Problem details. Go through the entries below. Copy out every line that contains "anemia".
═══ Provided entries
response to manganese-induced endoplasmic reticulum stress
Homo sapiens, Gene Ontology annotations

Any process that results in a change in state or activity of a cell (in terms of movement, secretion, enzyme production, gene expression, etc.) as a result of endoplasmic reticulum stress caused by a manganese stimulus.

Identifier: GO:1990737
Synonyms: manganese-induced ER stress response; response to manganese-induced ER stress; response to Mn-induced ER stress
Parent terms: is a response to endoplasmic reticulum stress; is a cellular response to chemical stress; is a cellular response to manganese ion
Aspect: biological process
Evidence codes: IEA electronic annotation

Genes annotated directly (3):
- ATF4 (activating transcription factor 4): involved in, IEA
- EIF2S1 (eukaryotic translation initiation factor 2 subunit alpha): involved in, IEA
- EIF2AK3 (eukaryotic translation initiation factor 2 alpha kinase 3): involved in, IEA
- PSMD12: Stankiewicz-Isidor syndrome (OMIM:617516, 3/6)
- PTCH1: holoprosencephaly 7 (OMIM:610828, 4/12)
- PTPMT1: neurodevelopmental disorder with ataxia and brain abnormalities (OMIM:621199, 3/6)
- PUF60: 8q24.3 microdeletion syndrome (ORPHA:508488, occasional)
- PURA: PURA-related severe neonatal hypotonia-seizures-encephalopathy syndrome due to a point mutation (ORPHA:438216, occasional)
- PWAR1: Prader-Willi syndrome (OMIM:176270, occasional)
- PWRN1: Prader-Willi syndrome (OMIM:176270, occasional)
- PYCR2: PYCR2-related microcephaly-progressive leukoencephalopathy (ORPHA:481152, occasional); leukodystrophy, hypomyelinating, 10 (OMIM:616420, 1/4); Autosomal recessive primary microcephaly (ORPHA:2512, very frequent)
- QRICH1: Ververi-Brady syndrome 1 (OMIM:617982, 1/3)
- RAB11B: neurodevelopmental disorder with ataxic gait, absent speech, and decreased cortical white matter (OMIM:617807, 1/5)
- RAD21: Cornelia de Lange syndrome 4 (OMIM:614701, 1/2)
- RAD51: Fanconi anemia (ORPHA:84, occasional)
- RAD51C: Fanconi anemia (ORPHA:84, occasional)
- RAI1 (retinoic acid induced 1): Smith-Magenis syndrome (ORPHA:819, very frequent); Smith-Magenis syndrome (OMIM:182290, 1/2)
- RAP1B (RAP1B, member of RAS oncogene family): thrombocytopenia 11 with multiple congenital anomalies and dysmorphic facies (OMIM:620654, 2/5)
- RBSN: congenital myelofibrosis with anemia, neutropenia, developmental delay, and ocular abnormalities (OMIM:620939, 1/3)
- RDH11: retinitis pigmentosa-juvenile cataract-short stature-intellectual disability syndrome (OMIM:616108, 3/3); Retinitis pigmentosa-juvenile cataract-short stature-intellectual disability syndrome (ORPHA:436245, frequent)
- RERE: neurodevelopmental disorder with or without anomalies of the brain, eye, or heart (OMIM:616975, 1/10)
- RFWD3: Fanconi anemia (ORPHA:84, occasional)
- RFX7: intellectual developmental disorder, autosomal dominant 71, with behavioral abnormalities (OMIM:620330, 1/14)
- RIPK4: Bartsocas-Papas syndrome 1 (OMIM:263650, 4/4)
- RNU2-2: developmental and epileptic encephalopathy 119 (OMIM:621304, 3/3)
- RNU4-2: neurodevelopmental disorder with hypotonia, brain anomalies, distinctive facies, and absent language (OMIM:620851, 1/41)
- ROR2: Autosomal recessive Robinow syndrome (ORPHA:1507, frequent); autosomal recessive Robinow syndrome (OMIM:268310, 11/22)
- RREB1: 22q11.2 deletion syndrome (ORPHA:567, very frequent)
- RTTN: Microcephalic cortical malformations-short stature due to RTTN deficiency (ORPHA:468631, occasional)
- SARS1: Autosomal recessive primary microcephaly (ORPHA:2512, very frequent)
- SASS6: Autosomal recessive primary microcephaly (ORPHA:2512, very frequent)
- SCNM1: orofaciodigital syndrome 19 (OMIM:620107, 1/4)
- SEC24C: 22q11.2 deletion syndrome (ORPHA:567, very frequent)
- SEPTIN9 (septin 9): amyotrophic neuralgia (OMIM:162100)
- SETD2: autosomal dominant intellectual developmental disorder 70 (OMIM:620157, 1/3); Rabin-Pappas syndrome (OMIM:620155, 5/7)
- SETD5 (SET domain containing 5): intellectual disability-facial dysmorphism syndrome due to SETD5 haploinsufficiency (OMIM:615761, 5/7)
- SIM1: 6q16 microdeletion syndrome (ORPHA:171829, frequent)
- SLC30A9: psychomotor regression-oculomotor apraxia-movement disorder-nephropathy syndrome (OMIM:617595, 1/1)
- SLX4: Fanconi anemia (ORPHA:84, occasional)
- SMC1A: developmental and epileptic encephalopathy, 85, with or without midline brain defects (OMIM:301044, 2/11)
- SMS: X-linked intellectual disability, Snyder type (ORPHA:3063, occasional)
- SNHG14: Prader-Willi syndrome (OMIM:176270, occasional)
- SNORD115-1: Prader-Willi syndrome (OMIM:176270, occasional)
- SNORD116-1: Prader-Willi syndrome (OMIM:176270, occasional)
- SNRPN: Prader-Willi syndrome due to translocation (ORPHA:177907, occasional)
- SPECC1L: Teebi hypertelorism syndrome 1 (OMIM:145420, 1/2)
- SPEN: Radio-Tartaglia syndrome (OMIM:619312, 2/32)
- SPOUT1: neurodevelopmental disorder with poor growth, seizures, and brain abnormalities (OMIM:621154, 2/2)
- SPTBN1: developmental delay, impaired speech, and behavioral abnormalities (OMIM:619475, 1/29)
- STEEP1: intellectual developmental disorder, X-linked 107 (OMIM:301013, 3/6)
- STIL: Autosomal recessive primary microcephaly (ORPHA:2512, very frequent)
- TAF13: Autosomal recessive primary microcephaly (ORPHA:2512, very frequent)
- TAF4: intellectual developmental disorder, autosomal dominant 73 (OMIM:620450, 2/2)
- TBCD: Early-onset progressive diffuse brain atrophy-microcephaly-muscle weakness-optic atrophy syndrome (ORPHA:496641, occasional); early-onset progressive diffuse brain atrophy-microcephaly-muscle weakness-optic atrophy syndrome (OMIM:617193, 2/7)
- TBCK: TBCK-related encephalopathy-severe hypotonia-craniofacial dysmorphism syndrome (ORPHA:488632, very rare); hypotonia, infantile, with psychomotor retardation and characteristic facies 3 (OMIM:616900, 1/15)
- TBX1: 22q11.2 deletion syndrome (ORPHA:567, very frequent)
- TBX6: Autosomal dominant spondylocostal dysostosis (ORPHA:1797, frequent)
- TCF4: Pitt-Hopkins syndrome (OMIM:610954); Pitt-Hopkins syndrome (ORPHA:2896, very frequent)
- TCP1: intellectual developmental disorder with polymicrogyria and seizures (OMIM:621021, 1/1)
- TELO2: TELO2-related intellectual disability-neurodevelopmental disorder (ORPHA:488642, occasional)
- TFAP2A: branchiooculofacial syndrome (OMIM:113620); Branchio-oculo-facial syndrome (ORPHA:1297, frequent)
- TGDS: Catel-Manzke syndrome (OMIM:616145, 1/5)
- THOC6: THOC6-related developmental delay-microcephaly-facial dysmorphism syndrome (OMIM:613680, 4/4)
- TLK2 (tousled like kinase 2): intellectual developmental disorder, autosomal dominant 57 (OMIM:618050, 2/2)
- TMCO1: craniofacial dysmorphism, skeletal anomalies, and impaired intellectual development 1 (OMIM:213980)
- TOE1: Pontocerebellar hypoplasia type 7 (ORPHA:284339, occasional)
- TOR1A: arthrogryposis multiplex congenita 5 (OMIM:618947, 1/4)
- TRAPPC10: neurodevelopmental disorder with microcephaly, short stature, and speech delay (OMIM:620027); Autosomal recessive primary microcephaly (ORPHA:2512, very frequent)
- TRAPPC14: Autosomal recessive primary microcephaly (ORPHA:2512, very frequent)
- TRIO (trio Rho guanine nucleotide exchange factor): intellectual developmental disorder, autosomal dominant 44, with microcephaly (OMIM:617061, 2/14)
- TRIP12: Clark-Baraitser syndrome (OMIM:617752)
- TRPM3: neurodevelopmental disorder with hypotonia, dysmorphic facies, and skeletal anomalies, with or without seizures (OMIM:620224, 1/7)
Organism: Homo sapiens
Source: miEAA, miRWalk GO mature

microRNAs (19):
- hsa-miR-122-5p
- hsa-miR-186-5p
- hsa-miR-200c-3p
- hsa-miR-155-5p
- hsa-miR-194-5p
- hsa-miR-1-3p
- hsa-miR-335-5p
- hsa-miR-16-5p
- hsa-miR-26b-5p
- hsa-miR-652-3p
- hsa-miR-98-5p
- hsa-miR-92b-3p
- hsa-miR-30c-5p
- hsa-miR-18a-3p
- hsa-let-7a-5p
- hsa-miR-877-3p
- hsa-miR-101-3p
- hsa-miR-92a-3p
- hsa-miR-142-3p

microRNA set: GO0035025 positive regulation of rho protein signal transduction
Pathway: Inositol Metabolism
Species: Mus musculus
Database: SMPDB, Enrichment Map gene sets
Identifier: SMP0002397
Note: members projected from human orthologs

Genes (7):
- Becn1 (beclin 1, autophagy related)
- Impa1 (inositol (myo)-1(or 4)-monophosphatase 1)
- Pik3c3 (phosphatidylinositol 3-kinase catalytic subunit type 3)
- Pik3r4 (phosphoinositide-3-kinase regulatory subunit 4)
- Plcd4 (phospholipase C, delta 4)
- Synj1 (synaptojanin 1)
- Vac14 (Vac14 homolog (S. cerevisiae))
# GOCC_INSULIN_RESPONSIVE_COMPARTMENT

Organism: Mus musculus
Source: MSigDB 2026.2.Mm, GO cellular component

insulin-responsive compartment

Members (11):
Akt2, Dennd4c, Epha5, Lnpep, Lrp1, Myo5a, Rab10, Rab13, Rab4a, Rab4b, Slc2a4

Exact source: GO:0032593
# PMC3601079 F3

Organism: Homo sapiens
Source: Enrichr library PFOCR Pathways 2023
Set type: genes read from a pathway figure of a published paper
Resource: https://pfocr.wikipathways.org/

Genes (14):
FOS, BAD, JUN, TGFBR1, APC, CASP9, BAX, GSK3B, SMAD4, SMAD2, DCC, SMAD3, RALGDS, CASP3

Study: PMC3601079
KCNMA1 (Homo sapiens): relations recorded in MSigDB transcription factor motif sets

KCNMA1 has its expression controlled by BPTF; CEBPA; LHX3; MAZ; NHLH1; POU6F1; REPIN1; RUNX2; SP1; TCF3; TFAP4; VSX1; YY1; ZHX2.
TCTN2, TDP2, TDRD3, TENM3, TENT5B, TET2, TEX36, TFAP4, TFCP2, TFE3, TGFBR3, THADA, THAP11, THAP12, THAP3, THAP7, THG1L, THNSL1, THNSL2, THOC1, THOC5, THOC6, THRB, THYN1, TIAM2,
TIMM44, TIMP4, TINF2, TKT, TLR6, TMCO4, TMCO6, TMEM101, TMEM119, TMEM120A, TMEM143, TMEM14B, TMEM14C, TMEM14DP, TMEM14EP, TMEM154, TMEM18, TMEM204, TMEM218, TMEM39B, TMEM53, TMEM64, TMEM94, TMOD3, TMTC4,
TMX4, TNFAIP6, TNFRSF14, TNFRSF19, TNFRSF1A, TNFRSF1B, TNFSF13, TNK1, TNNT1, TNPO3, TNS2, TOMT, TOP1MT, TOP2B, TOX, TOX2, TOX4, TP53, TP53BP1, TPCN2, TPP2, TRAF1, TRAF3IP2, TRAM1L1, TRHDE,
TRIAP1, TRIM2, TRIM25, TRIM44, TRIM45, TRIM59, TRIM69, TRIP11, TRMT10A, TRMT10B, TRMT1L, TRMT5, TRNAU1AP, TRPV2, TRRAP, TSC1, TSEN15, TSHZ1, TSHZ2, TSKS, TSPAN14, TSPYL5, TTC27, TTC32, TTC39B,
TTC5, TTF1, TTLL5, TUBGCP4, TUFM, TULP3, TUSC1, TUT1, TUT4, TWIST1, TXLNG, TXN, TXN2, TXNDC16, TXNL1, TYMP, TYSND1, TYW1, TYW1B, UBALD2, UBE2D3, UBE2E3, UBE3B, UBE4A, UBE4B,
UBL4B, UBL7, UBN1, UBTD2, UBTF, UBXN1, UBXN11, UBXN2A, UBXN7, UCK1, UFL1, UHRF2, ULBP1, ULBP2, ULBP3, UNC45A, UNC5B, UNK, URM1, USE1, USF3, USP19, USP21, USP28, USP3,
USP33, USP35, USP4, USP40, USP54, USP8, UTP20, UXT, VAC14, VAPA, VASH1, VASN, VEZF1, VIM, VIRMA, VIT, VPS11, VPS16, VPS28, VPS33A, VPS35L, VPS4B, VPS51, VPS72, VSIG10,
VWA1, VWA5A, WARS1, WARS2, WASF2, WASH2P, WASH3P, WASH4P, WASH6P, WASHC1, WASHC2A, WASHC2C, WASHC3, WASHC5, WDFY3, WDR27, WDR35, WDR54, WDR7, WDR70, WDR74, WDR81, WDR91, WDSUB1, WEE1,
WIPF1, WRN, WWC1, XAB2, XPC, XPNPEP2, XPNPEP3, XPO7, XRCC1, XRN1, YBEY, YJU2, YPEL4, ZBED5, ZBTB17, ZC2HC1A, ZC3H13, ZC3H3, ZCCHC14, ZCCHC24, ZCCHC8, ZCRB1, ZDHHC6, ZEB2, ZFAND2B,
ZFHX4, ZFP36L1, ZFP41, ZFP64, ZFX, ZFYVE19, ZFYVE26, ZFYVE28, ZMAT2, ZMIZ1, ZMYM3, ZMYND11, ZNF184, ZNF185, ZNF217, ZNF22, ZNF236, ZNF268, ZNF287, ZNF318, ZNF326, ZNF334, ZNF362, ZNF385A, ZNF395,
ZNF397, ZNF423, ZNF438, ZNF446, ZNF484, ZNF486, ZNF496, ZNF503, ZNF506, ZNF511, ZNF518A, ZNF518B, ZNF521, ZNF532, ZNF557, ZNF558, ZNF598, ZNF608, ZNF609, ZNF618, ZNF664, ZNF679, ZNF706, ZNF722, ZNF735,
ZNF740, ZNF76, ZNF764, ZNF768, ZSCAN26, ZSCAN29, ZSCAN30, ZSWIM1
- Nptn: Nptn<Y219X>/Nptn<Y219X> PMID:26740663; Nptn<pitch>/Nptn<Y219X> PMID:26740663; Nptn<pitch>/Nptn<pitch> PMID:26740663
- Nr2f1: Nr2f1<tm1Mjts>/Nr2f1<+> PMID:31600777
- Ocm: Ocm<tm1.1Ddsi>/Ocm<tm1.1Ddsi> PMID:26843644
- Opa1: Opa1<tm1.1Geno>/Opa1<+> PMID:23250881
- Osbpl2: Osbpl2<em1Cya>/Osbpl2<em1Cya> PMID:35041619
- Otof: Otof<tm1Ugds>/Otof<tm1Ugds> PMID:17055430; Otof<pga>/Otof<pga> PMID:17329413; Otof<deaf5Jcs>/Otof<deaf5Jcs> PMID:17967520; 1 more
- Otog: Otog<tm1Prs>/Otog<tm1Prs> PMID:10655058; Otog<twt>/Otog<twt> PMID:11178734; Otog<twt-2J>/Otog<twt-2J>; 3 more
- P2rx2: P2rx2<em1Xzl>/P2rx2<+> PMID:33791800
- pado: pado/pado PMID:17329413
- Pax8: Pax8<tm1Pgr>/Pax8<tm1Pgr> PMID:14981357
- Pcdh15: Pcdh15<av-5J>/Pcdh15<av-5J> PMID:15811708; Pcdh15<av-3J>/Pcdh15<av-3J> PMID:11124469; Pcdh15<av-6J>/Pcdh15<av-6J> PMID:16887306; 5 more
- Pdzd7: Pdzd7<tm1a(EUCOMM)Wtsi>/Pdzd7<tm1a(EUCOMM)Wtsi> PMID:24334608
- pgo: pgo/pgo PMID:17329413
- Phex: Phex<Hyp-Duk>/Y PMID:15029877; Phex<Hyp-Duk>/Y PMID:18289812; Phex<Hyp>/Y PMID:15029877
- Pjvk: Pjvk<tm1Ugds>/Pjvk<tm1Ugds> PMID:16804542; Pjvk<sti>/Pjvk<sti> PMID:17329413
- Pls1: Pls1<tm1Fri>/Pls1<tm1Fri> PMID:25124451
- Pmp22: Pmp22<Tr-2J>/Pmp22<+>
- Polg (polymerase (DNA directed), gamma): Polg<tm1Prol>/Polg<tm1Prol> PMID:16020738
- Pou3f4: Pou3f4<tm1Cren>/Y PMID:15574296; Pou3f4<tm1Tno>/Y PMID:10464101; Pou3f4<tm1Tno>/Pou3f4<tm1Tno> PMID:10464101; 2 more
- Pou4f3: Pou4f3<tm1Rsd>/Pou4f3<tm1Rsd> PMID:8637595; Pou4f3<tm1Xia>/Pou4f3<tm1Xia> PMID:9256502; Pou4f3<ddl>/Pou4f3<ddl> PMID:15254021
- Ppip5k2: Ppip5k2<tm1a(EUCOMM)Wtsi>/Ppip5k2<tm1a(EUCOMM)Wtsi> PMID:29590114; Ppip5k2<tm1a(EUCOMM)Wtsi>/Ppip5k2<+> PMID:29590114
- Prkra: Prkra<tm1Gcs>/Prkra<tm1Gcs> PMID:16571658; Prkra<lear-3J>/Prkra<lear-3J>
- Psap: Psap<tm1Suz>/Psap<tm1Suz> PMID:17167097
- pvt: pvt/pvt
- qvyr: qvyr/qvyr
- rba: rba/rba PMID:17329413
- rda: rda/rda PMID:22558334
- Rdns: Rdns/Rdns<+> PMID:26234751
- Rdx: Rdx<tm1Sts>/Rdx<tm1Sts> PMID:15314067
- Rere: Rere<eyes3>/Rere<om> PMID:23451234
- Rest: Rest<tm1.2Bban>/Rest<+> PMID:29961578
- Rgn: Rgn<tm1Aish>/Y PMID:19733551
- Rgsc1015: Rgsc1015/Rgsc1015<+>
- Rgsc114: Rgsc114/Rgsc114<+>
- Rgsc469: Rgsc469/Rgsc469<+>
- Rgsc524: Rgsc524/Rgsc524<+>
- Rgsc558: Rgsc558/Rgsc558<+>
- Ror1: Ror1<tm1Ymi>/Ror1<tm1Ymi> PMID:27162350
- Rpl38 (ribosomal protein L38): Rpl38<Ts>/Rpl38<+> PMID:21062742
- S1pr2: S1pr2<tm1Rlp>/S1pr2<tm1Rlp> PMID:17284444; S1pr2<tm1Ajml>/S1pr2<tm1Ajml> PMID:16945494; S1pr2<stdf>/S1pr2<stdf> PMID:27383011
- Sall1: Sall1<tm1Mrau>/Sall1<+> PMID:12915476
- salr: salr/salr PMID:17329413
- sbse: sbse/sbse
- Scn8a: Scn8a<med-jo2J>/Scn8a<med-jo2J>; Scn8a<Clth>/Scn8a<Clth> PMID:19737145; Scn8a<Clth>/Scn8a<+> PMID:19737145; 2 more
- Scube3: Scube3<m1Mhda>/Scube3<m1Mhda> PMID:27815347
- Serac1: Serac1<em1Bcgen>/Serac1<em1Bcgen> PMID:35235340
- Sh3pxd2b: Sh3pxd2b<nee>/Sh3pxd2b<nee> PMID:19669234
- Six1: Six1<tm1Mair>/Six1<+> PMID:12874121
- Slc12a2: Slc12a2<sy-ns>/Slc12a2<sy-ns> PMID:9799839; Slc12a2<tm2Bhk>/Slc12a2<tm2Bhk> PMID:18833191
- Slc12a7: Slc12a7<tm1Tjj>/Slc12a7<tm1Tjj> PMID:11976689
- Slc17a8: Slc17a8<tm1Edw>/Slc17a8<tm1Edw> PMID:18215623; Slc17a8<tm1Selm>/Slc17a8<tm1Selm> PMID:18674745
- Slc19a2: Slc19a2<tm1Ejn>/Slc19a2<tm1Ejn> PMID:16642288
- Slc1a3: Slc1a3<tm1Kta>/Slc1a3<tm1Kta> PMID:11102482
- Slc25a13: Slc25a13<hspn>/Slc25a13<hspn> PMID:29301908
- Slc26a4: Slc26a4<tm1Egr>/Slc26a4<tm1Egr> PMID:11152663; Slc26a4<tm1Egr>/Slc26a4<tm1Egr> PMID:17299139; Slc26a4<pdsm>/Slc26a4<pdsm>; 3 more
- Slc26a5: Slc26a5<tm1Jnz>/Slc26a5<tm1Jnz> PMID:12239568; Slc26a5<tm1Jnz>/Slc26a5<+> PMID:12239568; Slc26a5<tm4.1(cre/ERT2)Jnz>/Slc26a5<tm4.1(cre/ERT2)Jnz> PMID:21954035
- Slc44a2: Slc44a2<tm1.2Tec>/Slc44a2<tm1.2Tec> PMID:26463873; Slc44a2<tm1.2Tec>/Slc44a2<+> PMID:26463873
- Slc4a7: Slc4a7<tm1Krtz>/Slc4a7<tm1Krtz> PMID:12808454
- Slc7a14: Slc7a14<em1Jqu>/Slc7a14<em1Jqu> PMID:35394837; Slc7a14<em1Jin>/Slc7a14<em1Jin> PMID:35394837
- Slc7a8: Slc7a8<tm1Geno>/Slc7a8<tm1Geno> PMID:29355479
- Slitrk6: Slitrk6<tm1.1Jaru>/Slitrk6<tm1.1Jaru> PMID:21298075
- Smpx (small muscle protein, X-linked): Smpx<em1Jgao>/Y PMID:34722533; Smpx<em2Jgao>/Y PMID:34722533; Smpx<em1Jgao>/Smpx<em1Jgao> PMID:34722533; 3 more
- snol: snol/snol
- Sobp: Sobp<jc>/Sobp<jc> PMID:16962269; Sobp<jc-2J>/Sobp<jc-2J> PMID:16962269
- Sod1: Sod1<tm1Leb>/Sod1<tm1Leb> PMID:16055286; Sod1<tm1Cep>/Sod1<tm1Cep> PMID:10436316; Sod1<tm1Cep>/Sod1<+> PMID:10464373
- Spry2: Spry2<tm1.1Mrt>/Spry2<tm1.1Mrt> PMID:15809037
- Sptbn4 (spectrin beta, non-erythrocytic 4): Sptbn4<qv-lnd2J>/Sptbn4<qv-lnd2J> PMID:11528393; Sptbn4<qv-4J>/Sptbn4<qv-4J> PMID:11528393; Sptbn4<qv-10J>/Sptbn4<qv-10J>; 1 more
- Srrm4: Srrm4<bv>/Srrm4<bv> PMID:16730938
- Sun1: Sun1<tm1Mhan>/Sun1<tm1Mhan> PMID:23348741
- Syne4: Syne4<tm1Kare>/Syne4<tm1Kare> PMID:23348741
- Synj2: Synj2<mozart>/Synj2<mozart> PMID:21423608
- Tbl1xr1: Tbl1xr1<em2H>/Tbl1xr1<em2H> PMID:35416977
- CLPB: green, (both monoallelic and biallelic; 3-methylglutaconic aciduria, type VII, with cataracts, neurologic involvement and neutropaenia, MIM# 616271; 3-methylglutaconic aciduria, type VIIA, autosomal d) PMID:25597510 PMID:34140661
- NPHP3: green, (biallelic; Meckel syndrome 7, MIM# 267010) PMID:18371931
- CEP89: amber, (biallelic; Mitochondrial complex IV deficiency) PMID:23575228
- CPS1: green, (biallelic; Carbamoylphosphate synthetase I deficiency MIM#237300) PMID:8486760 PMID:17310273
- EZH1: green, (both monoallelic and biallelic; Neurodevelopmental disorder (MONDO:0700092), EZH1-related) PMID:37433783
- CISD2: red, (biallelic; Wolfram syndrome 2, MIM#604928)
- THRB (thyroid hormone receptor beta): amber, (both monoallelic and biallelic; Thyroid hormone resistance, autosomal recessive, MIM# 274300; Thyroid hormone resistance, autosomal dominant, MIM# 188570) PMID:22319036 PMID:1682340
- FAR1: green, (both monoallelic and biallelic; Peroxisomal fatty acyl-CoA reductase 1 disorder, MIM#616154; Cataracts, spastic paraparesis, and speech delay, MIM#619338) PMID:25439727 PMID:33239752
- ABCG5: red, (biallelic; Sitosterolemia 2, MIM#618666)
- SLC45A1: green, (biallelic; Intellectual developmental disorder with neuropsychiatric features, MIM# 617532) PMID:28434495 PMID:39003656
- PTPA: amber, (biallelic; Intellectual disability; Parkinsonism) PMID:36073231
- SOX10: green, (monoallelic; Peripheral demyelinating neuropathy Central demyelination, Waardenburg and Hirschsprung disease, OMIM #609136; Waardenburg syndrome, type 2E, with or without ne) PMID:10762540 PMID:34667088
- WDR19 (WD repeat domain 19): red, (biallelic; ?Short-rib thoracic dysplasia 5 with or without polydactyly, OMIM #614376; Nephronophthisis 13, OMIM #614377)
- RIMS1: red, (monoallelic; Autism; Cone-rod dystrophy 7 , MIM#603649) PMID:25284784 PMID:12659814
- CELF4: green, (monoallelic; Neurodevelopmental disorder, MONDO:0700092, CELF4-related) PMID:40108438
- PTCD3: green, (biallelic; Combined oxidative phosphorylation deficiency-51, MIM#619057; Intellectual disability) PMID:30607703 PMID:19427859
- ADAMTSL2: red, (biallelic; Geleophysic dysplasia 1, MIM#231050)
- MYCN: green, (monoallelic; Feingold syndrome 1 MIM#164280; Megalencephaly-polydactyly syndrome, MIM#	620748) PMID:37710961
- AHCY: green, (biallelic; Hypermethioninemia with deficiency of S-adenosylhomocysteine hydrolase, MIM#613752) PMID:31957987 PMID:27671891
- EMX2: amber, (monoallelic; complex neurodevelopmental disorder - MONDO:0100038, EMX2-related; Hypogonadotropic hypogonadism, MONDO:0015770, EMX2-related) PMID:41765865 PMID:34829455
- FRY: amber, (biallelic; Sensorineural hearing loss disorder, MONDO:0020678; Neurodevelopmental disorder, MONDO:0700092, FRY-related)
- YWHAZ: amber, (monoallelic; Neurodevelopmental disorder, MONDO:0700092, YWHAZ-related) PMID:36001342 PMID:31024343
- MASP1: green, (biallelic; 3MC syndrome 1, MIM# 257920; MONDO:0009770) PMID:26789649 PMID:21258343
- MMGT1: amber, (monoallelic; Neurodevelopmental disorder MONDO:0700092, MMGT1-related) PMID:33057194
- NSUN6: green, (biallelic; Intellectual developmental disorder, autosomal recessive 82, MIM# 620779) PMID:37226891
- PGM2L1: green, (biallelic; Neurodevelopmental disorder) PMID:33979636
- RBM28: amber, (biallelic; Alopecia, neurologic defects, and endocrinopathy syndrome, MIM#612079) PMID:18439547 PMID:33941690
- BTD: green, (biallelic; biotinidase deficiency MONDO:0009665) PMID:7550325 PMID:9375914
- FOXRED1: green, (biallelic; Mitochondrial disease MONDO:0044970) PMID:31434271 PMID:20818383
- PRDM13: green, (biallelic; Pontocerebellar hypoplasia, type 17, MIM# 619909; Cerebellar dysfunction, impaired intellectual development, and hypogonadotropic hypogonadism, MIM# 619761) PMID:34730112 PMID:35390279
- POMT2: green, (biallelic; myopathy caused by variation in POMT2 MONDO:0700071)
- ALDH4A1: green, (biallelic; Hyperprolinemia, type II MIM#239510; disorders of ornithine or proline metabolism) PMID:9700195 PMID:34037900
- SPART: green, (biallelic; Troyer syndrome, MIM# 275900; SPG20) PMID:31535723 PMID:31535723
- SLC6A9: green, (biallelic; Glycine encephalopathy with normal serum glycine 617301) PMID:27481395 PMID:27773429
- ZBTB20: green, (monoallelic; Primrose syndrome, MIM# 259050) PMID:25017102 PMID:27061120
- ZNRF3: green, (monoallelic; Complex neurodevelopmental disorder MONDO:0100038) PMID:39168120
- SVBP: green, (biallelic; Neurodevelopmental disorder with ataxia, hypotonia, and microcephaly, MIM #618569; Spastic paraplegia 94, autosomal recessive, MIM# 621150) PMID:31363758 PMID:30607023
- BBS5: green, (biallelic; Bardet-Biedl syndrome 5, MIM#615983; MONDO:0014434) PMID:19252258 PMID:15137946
══════
Task output.
- RAD51: Fanconi anemia (ORPHA:84, occasional)
- RAD51C: Fanconi anemia (ORPHA:84, occasional)
- RBSN: congenital myelofibrosis with anemia, neutropenia, developmental delay, and ocular abnormalities (OMIM:620939, 1/3)
- RFWD3: Fanconi anemia (ORPHA:84, occasional)
- SLX4: Fanconi anemia (ORPHA:84, occasional)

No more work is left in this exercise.